(DATASET EXTRACT)

RALGAPB RALGDS RALGPS1 RALY RANBP3 RANBP6 RANBP9 RANGRF RAP1B RAP1GAP RAP1GDS1 RAP2A RAP2B RAPGEF1 RAPGEF3 RAPGEF6 RAPH1 RARA RARS1 RASA1 RASA2 RASAL1 RASAL2 RASD1 RASSF1
RASSF5 RAVER1 RBBP4 RBBP5 RBCK1 RBFA RBIS RBL1 RBM10 RBM12 RBM14 RBM15 RBM15B RBM17 RBM18 RBM19 RBM22 RBM23 RBM25 RBM28 RBM3 RBM38 RBM39 RBM4 RBM4B
RBM6 RBMXL1 RBSN RBX1 RC3H1 RC3H2 RCAN1 RCL1 RCN1 RCN2 RCOR1 RCOR2 RCOR3 RCSD1 RDH13 REC8 RECQL4 REEP2 REEP3 REEP6 REL RELA RELB RELL1 RELN
RELT REPS1 RER1 RERE RESF1 RETSAT REV1 REV3L REX1BD REXO1 REXO2 REXO4 REXO5 RFC1 RFC2 RFC3 RFFL RFK RFLNA RFTN1 RFX2 RFX3 RFXANK RGL1 RGL2
RGS1 RGS10 RGS14 RGS16 RGS19 RGS2 RGS5 RGS9 RHBDD3 RHBDL1 RHCE RHEB RHEBL1 RHOB RHOC RHOD RHOF RHOG RHOQ RHOT2 RHPN1 RIBC1 RIC1 RIC8A RIC8B
RIDA RIF1 RIGI RILPL2 RIMOC1 RIN1 RIN3 RING1 RINL RINT1 RIOK3 RIPK3 RIPOR2 RIT1 RLF RLIM RMI1 RMND1 RMND5B RNASE4 RNASEL RNASET2 RND1 RNF11 RNF113A
RNF114 RNF115 RNF122 RNF126 RNF13 RNF139 RNF146 RNF149 RNF151 RNF166 RNF168 RNF180 RNF181 RNF185 RNF187 RNF19B RNF207 RNF208 RNF213 RNF220 RNF224 RNF24 RNF26 RNF32 RNF34
RNF7 RNF8 RNFT1 RNFT2 RNGTT RNH1 RNMT RNPS1 RO60 ROGDI ROM1 ROMO1 RORC RP9 RPA1 RPAIN RPAP1 RPAP2 RPAP3 RPEL1 RPGRIP1L RPIA RPL10A RPL11 RPL12
RPL13 RPL13A RPL18 RPL18A RPL19 RPL21 RPL22L1 RPL23 RPL24 RPL26 RPL27 RPL28 RPL29 RPL32 RPL35 RPL35A RPL37 RPL37A RPL38 RPL3L RPL5 RPL6 RPL7A RPL9 RPLP0
RPLP1 RPLP2 RPN1 RPN2 RPP14 RPP25 RPP25L RPRD1B RPS11 RPS12 RPS13 RPS14 RPS15 RPS15A RPS16 RPS17 RPS18 RPS19 RPS19BP1 RPS2 RPS20 RPS21 RPS27A RPS3 RPS3A
RPS4X RPS6 RPS6KA4 RPS6KA5 RPS6KB1 RPS6KB2 RPS6KC1 RPS7 RPTOR RPUSD2 RRAGA RRAS RRBP1 RRM2 RRM2B RRP1 RRP12 RRP15 RRP1B RRP36 RRP8 RRP9 RRS1 RSAD1 RSBN1
RSF1 RSL24D1 RSPH1 RSPH14 RSRC1 RSRC2 RSRP1 RSU1 RTBDN RTCA RTEL1-TNFRSF6B RTF2 RTL10 RTN2 RTN3 RTN4RL2 RTP4 RTTN RUBCN RUFY1 RUFY2 RUNDC1 RUNX3 RUSC2 RUVBL1
RWDD1 RWDD2B RWDD3 RXRB RYK S100A1 S100A2 S100A6 S100A8 S100A9 S100PBP S1PR2 S1PR4 SAAL1 SAC3D1 SACK1B SACK1D SACK1E SACK1G SACM1L SAE1 SAFB SALL2 SAMD10 SAMD11
SAMD4A SAMD4B SAMHD1 SAMM50 SAMTOR SAP30L SAPCD2 SARS2 SART1 SART3 SASS6 SAT1 SAV1 SAXO1 SAXO6 SAYSD1 SBF2 SBK3 SBNO1 SC5D SCAF1 SCAF8 SCAI SCAMP1 SCAMP2
SCAMP3 SCAMP4 SCAMP5 SCCPDH SCD SCFD1 SCGB1D2 SCGB2B2 SCLY SCML1 SCN5A SCNN1G SCO2 SCRIB SCRN1 SCRN2 SCRN3 SCYL1 SCYL3 SDAD1 SDC1 SDC2 SDCCAG8 SDE2 SDF2L1
SDF4 SDHA SDHAF2 SDHB SDHC SDHD SDR42E1 SDSL SEC13 SEC14L1 SEC14L5 SEC16A SEC22B SEC23B SEC23IP SEC24A SEC24B SEC24C SEC31A SEC61A2 SEC61B SEC62 SEC63 SECISBP2L SEL1L
SELENOF SELENOH SELENOK SELENOS SELPLG SEMA4C SEMA4F SEMA6A SEMA6B SEMA6C SEMA7A SENP1 SENP3 SENP3-EIF4A1 SENP5 SENP7 SEPTIN11 SEPTIN2 SEPTIN6 SEPTIN8 SEPTIN9 SERAC1 SERBP1 SERF2 SERGEF
SERINC5 SERP1 SERPINA1 SERPINB2 SERPINB9 SERPINF2 SERPINH1 SERTAD1 SERTAD2 SESN1 SESN2 SESN3 SETD1A SETD1B SETD2 SETD3 SETD5 SETD6 SEZ6L2 SF1 SF3A1 SF3A2 SF3B3 SF3B5 SF3B6
SFPQ SFR1 SFRP5 SFSWAP SFT2D1 SFT2D3 SFTA2 SFTPB SFXN2 SFXN4 SFXN5 SGCE SGF29 SGO2 SGPL1 SGPP2 SGSM2 SGSM3 SGTA SH2B3 SH2D2A SH2D3A SH2D3C SH2D4B SH2D5
SH2D6 SH3BGR SH3BP1 SH3GL1 SH3GLB1 SH3GLB2 SH3KBP1 SH3PXD2B SH3RF3 SH3TC1 SHARPIN SHC1 SHC2 SHLD3 SHMT2 SHOC2 SHOX2 SHPK SHPRH SIAH2 SIDT2 SIGLEC1 SIGMAR1 SIK2 SIKE1
SIL1 SIM2 SIPA1 SIPA1L1 SIPA1L3 SIRT1 SIRT2 SIRT3 SIRT5 SIRT6 SIT1 SIVA1 SIX5 SKA1 SKA2 SKIC2 SKIC3 SKIDA1 SKIL SLAIN2 SLAMF6 SLBP SLC10A7 SLC12A2 SLC14A1
SLC14A2 SLC15A3 SLC16A13 SLC16A6 SLC17A5 SLC17A7 SLC17A9 SLC19A2 SLC1A5 SLC1A6 SLC22A4 SLC23A1 SLC24A1 SLC25A1 SLC25A10 SLC25A15 SLC25A16 SLC25A19 SLC25A20 SLC25A22 SLC25A23 SLC25A25 SLC25A29 SLC25A30 SLC25A35
SLC25A36 SLC25A37 SLC25A39 SLC25A42 SLC25A43 SLC25A51 SLC26A11 SLC26A2 SLC26A6 SLC27A4 SLC27A5 SLC29A1 SLC29A3 SLC2A1 SLC2A4 SLC2A4RG SLC2A6 SLC2A8 SLC30A6 SLC30A7 SLC31A1 SLC33A1 SLC33A2 SLC34A3 SLC35B2
SLC35E1 SLC35E3 SLC35E4 SLC35F1 SLC35F5 SLC37A2 SLC38A10 SLC38A12 SLC38A2 SLC39A11 SLC39A14 SLC39A3 SLC39A6 SLC3A2 SLC41A2 SLC43A2 SLC44A1 SLC45A4 SLC49A4 SLC4A11 SLC4A8 SLC50A1 SLC5A3 SLC5A5 SLC60A2
SLC66A1 SLC67A1 SLC68A1 SLC6A19 SLC6A20 SLC6A6 SLC7A1 SLC7A10 SLC7A6 SLC7A7 SLC8B1 SLC9A6 SLC9A8 SLC9D1 SLCO3A1 SLCO4A1 SLCO4C1 SLF2 SLFN11 SLFN5 SLITRK5 SLK SLTM SLX4 SLX4IP
SLX9 SMAD2 SMAD6 SMAD7 SMAP1 SMARCA4 SMARCA5 SMARCAD1 SMARCC1 SMARCC2 SMARCD2 SMC3 SMC5 SMCO4 SMCR8 SMDT1 SMG6 SMG7 SMIM13 SMIM14 SMIM15 SMIM19 SMIM20 SMIM29 SMIM5
SMIM7 SMNDC1 SMPD1 SMPD2 SMU1 SMYD5 SNAI1 SNAI3 SNAP23 SNAP25 SNAP29 SNAPC2 SNAPC4 SNAPC5 SNAPIN SNCG SND1 SNPH SNRNP25 SNRNP40 SNRNP70 SNRPA1 SNRPB SNRPB2 SNRPD2
SNRPE SNTA1 SNTB2 SNUPN SNX10 SNX11 SNX15 SNX17 SNX18 SNX19 SNX20 SNX21 SNX27 SNX29 SNX30 SNX4 SNX5 SNX8 SOCS1 SOCS3 SOCS5 SOCS7 SOD1 SORD SOS1
SOST SOWAHD SOX12 SOX13 SOX15 SOX9 SP1 SP140L SP2 SP4 SP7 SP8 SPA17 SPACA5 SPACA6 SPAG16 SPAG5 SPAG7 SPAG8 SPAG9 SPATA1 SPATA17 SPATA2 SPATA20 SPATA24
SPATA2L SPATA4 SPC24 SPCS2 SPDEF SPECC1 SPECC1L SPEF1 SPG11 SPG7 SPHK2 SPI1 SPIB SPIN2B SPINDOC SPIRE2 SPMIP4 SPN SPOCD1 SPOUT1 SPPL2A SPPL2B SPRED2 SPRING SPRY2
SPRYD3 SPRYD7 SPSB2 SPTBN4 SPTBN5 SPTLC2 SQLE SRCAP SRD5A1 SREBF1 SREBF2 SRF SRFBP1 SRGAP1 SRGN SRI SRM SRP68 SRP9 SRPRA SRRD SRRM2 SRRM3 SRRM5 SRRT
SRSF1 SRSF2 SRSF3 SRSF4 SRSF6 SRSF7 SRSF9 SS18L1 SSBP1 SSBP4 SSH1 SSH3 SSNA1 SSR2 SSR3 SSRP1 SSTR5 SSU72 ST13 ST20 ST3GAL2 ST6GAL1 ST6GALNAC4 ST7L ST8SIA4
STAB2 STAG1 STAM2 STAP2 STARD13 STARD3 STARD4 STARD7 STARD9 STAT2 STAT3 STAT5A STAU1 STH STIP1 STK10 STK11IP STK16 STK17B STK26 STK32C STK35 STK36 STK38 STK4
STK40 STKLD1 STMN3 STMP1 STN1 STOML1 STOML2 STON2 STPG3 STRADA STRAP STRBP STRN STRN3 STT3B STX10 STX11 STX12 STX16 STX16-NPEPL1 STX4 STX5 STX6 STXBP1 STXBP3
Set: EZR
Species: Homo sapiens
Database: Harmonizome dataset NURSA Protein-Protein Interactions
Description: ezrin. The cytoplasmic peripheral membrane protein encoded by this gene functions as a protein-tyrosine kinase substrate in microvilli. As a member of the ERM protein family, this protein serves as an intermediate between the plasma membrane and the actin cytoskeleton. This protein plays a key role in cell surface structure adhesion, migration and organization, and it has been implicated in various human cancers. A pseudogene located on chromosome 3 has been identified for this gene. Alternatively spliced variants have also been described for this gene. [provided by RefSeq, Jul 2008] (NCBI Entrez Gene Database, 7430)
Link: http://www.ncbi.nlm.nih.gov/gene/7430
Set type: interacting protein
Association: protein-protein associations by co-occurrence of proteins in complexes recovered using IP-MS
Measurement: protein complex by immuno-precipitation followed by mass spectrometry

Genes (3):
- PGAM5 (PGAM family member 5, mitochondrial serine/threonine protein phosphatase)
- MNX1 (motor neuron and pancreas homeobox 1)
- PEBP1 (phosphatidylethanolamine binding protein 1)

(End DATASET EXTRACT)

§ **TASK REQUIREMENTS**:
Give again, word for word, every line from the one holding "Species: Homo sapiens" to the end of the data.

§ **OUTPUT OF THE EXERCISE**:
Species: Homo sapiens
Database: Harmonizome dataset NURSA Protein-Protein Interactions
Description: ezrin. The cytoplasmic peripheral membrane protein encoded by this gene functions as a protein-tyrosine kinase substrate in microvilli. As a member of the ERM protein family, this protein serves as an intermediate between the plasma membrane and the actin cytoskeleton. This protein plays a key role in cell surface structure adhesion, migration and organization, and it has been implicated in various human cancers. A pseudogene located on chromosome 3 has been identified for this gene. Alternatively spliced variants have also been described for this gene. [provided by RefSeq, Jul 2008] (NCBI Entrez Gene Database, 7430)
Link: http://www.ncbi.nlm.nih.gov/gene/7430
Set type: interacting protein
Association: protein-protein associations by co-occurrence of proteins in complexes recovered using IP-MS
Measurement: protein complex by immuno-precipitation followed by mass spectrometry

Genes (3):
- PGAM5 (PGAM family member 5, mitochondrial serine/threonine protein phosphatase)
- MNX1 (motor neuron and pancreas homeobox 1)
- PEBP1 (phosphatidylethanolamine binding protein 1)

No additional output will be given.